Olumsuz duygulara kucak açın: Söz konusu olumsuz duygular olduğunda onlardan kaçmak ilk tercihimiz oluyor. Bu sadece anlık bir çözüm. Korku ya da endişeden kaçmak ya da bu duyguları bastırmak tıpkı Sigmund Freud’un dediği gibi ilerleyen zamanlarda bu olumsuz duyguların çok daha istenmeyen şekillerde tezahür etmelerine yol açar. Bir dedektif gibi davranın, korku ve endişelerinizin kaynaklarını fark edin. Olumsuz her tür duyguyu normalleştirin ve bunların geçici olduklarını hatırlayın. Bu duyguların bedeninizde yarattığı değişimleri (çarpıntı, nefes daralması, kas ağrısı v.b.) gözlemleyin ve spor, nefes ya da gevşeme egzersizi gibi hareketlerle rahatlamaya çalışın. Bedensel semptomlara asla teslim olmayın!

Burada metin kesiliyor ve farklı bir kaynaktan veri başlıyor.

Carbon fixation pathways in prokaryotes in Sanguibacter keddieii (strain ATCC 51767 / DSM 10542 / NCFB 3025 / ST-74)
Subsystem of Path2Models BMID000000141078, a genome-scale metabolic model of Sanguibacter keddieii (strain ATCC 51767 / DSM 10542 / NCFB 3025 / ST-74). It holds 26 reactions and 51 genes.
The model assigns no subsystems; reactions are grouped by the KEGG pathway of their KEGG reaction. Arrows are two-way because the pipeline did not curate directions.

- ADP + phosphate + succinyl-CoA(5-) <=> CoA + succinate(2-) + ATP in the intracellular. Succinate:CoA ligase (ADP-forming) (EC 6.2.1.4, 6.2.1.5), encoded by Sked_28150 or Sked_28160. KEGG R00405.
- H(+) + succinate(2-) + FAD <=> H(+) + FADH2 + fumarate(2-) in the intracellular. Succinate:(acceptor) oxidoreductase (EC 1.3.5.1, 1.3.99.1), encoded by Sked_25800 or Sked_25810 or Sked_25820 or Sked_25830. KEGG R00408.
- H2O + fumarate(2-) <=> (S)-malate in the intracellular. (S)-malate hydro-lyase (fumarate-forming) (EC 4.2.1.2), encoded by Sked_26470 or MetaCyc_GHD3_2642_MONOMER. KEGG R01082.
- H(+) + NADH(2-) + oxaloacetate <=> NAD(+) + (S)-malate in the intracellular. (S)-malate:NAD+ oxidoreductase (EC 1.1.1.299, 1.1.1.37, 1.1.1.38), encoded by Sked_28070 or MetaCyc_GHD3_2802_MONOMER. KEGG R00342.
- succinyl-CoA(5-) + (S)-malate <=> (S)-malyl-CoA + succinate(2-) in the intracellular. succinyl-CoA:malate CoA-transferase (EC 2.8.3.-), encoded by Sked_28150 or Sked_28160. KEGG R00406.
- acetyl-CoA(4-) + glyoxylate <=> (S)-malyl-CoA in the intracellular. (3S)-3-carboxy-3-hydroxypropanoyl-CoA glyoxylate-lyase (acetyl-CoA-forming) (EC 4.1.3.24), no gene assigned. KEGG R00473.
- H(+) + NADH(2-) + (6R)-5,10-methylenetetrahydrofolate <=> 5-methyltetrahydrofolate(2-) + NAD(+) in the intracellular. 5-methyltetrahydrofolate:NAD+ oxidoreductase (EC 1.5.1.20), encoded by Sked_00590 or MetaCyc_GHD3_58_MONOMER. KEGG R07168.
- H2O + cis-aconitate(3-) <=> isocitrate(3-) in the intracellular. isocitrate hydro-lyase (cis-aconitate-forming) (EC 4.2.1.3), encoded by Sked_16250. KEGG R01900.
- CO(2) + 2-oxoglutarate + NADPH <=> NADP(+) + isocitrate(3-) in the intracellular. Isocitrate:NADP+ oxidoreductase (decarboxylating) (EC 1.1.1.42), encoded by Sked_37720. KEGG R00267.
- H(+) + 3-oxopropanoate + NADPH <=> NADP(+) + 3-hydroxypropanoate in the intracellular. 3-hydroxypropionate:NADP+ oxidoreductase (EC 1.1.1.-, 1.1.1.298), encoded by Sked_16880. KEGG R09289.
- (6R)-5,10-methylenetetrahydrofolate + NADP(+) <=> (6R)-5,10-methenyltetrahydrofolate + NADPH in the intracellular. 5,10-methylenetetrahydrofolate:NADP+ oxidoreductase (EC 1.5.1.5), encoded by Sked_27930 or MetaCyc_GHD3_2788_MONOMER. KEGG R01220.
- H2O + (6R)-5,10-methenyltetrahydrofolate <=> H(+) + 10-formyltetrahydrofolate(2-) in the intracellular. 5,10-Methenyltetrahydrofolate 5-hydrolase (decyclizing) (EC 3.5.4.9, 6.3.4.3), encoded by Sked_27930 or MetaCyc_GHD3_2788_MONOMER. KEGG R01655.
- ATP + formate + (6S)-5,6,7,8-tetrahydrofolate <=> 10-formyltetrahydrofolate(2-) + ADP + phosphate in the intracellular. Formate:tetrahydrofolate ligase (ADP-forming) (EC 3.5.4.9, 6.3.4.3), encoded by Sked_28110 or Sked_28120 or MetaCyc_GHD3_2788_MONOMER. KEGG R00943.
- H2O + cis-aconitate(3-) <=> citrate in the intracellular. citrate hydro-lyase (cis-aconitate-forming) (EC 4.2.1.3, 4.2.1.4), encoded by Sked_16250 or MetaCyc_GHD3_1622_MONOMER. KEGG R01325.
- CoA + citrate + ATP <=> acetyl-CoA(4-) + oxaloacetate + ADP + phosphate in the intracellular. acetyl-CoA:oxaloacetate C-acetyltransferase [(pro-S)-carboxymethyl-forming, ADP-phosphorylating] (EC 2.3.3.8, 4.1.3.6), encoded by Sked_25990. KEGG R00352.
- diphosphate(3-) + AMP + acetyl-CoA(4-) <=> CoA + acetate + ATP in the intracellular. Acetate:CoA ligase (AMP-forming) (EC 6.2.1.1), encoded by Sked_19340 or Sked_33450 or MetaCyc_GHD3_1930_MONOMER or MetaCyc_GHD3_3339_MONOMER. KEGG R00235.
- acetyl phosphate(2-) + ADP <=> acetate + ATP in the intracellular. ATP:acetate phosphotransferase (EC 2.7.2.1, 2.7.2.15), encoded by Sked_28510 or MetaCyc_GHD3_2846_MONOMER. KEGG R00315.
- CoA + acetoacetyl-CoA(4-) <=> 2 acetyl-CoA(4-) in the intracellular. Acetyl-CoA:acetyl-CoA C-acetyltransferase (EC 2.3.1.16, 2.3.1.9), encoded by Sked_34950. KEGG R00238.
- CoA + acetyl phosphate(2-) <=> acetyl-CoA(4-) + phosphate in the intracellular. acetyl-CoA:phosphate acetyltransferase (EC 2.3.1.8), encoded by Sked_28500 or MetaCyc_GHD3_2845_MONOMER. KEGG R00230.
- H(+) + malonyl-CoA(5-) + ADP + phosphate <=> acetyl-CoA(4-) + ATP + bicarbonate in the intracellular. Acetyl-CoA:carbon-dioxide ligase (ADP-forming) (EC 6.4.1.2), encoded by Sked_25500. KEGG R00742.
- pyruvate + ATP + bicarbonate <=> H(+) + oxaloacetate + ADP + phosphate in the intracellular. Pyruvate:carbon-dioxide ligase (ADP-forming) (EC 6.4.1.1), encoded by Sked_18300 or MetaCyc_GHD3_1826_MONOMER or MetaCyc_GHD3_2545_MONOMER. KEGG R00344.
- H(+) + oxaloacetate + phosphate <=> CO(2) + H2O + phosphoenolpyruvate in the intracellular. phosphate:oxaloacetate carboxy-lyase (adding phosphate;phosphoenolpyruvate-forming) (EC 4.1.1.31), encoded by Sked_30020 or Sked_06760. KEGG R00345.
- H(+) + CO(2) + reduced ferredoxin + acetyl-CoA(4-) <=> CoA + oxidized ferredoxin + pyruvate in the intracellular. pyruvate:ferredoxin 2-oxidoreductase (CoA-acetylating) (EC 1.2.7.-, 1.2.7.1), encoded by Sked_14140 or Sked_15470 or Sked_16330 or Sked_18830 or Sked_18840 or Sked_18850 or Sked_25570 or Sked_35850 or Sked_35860 or Sked_35870 or Sked_37510. KEGG R01196.
- 2 H(+) + CO(2) + 2 reduced ferredoxin + succinyl-CoA(5-) <=> CoA + 2 oxidized ferredoxin + 2-oxoglutarate in the intracellular. 2-oxoglutarate:ferredoxin oxidoreductase (decarboxylating) (EC 1.2.7.3), encoded by Sked_09540 or Sked_15460 or Sked_15470 or Sked_25570 or Sked_37510. KEGG R01197.
- H2O + pyruvate + ATP <=> 2 H(+) + AMP + phosphoenolpyruvate + phosphate in the intracellular. ATP:pyruvate,water phosphotransferase (EC 2.7.9.2), encoded by Sked_20690. KEGG R00199.
- H(+) + (S)-methylmalonyl-CoA(5-) + ADP + phosphate <=> ATP + bicarbonate + propionyl-CoA(4-) in the intracellular. Propanoyl-CoA:carbon-dioxide ligase (ADP-forming) (EC 6.4.1.3), encoded by Sked_25440. KEGG R01859.

Genes: Sked_19340, Sked_33450, MetaCyc_GHD3_1930_MONOMER, MetaCyc_GHD3_3339_MONOMER, Sked_28150, Sked_28160, Sked_26470, MetaCyc_GHD3_2642_MONOMER, Sked_16250, MetaCyc_GHD3_1622_MONOMER, Sked_28070, MetaCyc_GHD3_2802_MONOMER, Sked_18300, MetaCyc_GHD3_1826_MONOMER, MetaCyc_GHD3_2545_MONOMER, Sked_34950, Sked_16880, Sked_25440, Sked_28500, MetaCyc_GHD3_2845_MONOMER, Sked_28510, MetaCyc_GHD3_2846_MONOMER, Sked_37720, Sked_30020, Sked_06760, Sked_25800, Sked_25810, Sked_25820, Sked_25830, Sked_00590, MetaCyc_GHD3_58_MONOMER, Sked_27930, MetaCyc_GHD3_2788_MONOMER, Sked_25500, Sked_28110, Sked_28120, Sked_14140, Sked_15470, Sked_16330, Sked_18830, Sked_18840, Sked_18850, Sked_25570, Sked_35850, Sked_35860, Sked_35870, Sked_37510, Sked_25990, Sked_20690, Sked_09540, Sked_15460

Sosyalleşin ve şükredin: Bireysel değil kolektif bir tehlikeyi hep birlikte yaşıyoruz. Şu an tıpkı sizin gibi tüm dünya belirsizliğin karşısında korkuyor ve endişe hissediyor. Olumsuz bir duygunun paylaşımı o duygunun şiddetini azaltır, o yüzden fiziksel kısıtlamalar olsa da teknolojiyi kullanarak sosyalleşme fırsatlarını kollayın, hislerinizi paylaşın. Yardım isteyin ve siz de yardım edin. Sadece olumsuz olanları değil olumlu hisleri de paylaşın. Özellikle aile arasında komik ve iyi anıları konuşmak geçmişe sahip çıkmanın en güzel yolu. Olumluyu paylaşmak şükür ve minnet duygularını da beraberinde getirir. Sahip olduğunuz olumlu en ufak şeyi bile anlamlandırın ve şükredin.
Ve sabır…
Hepimiz olabildiğince çabuk bir şekilde eski yaşantılarımıza dönmek istiyor ve bundan dolayı kaygılanıyoruz fakat kaygının bize iyi gelmediği muhakkak. O yüzden pandeminin sürecini beklemeyi öğrenmeliyiz. Beklerken de sabra ihtiyacımız var. Sabır insana özgü bir erdemdir ve zorluklara umudu kaybetmeden göğüs germek demektir. İnsanlık tarihi sabır ve sebatla kazanılan mücadele hikayeleriyle doludur.
Unutmayın, tarih tekerrürden ibarettir, o yüzden koronayla olan mücadelemizde elde edeceğimiz zaferi tarihin sayfalarına altın harflerle yazdırmak için sabırlı olalım ve sabrı teşvik edelim!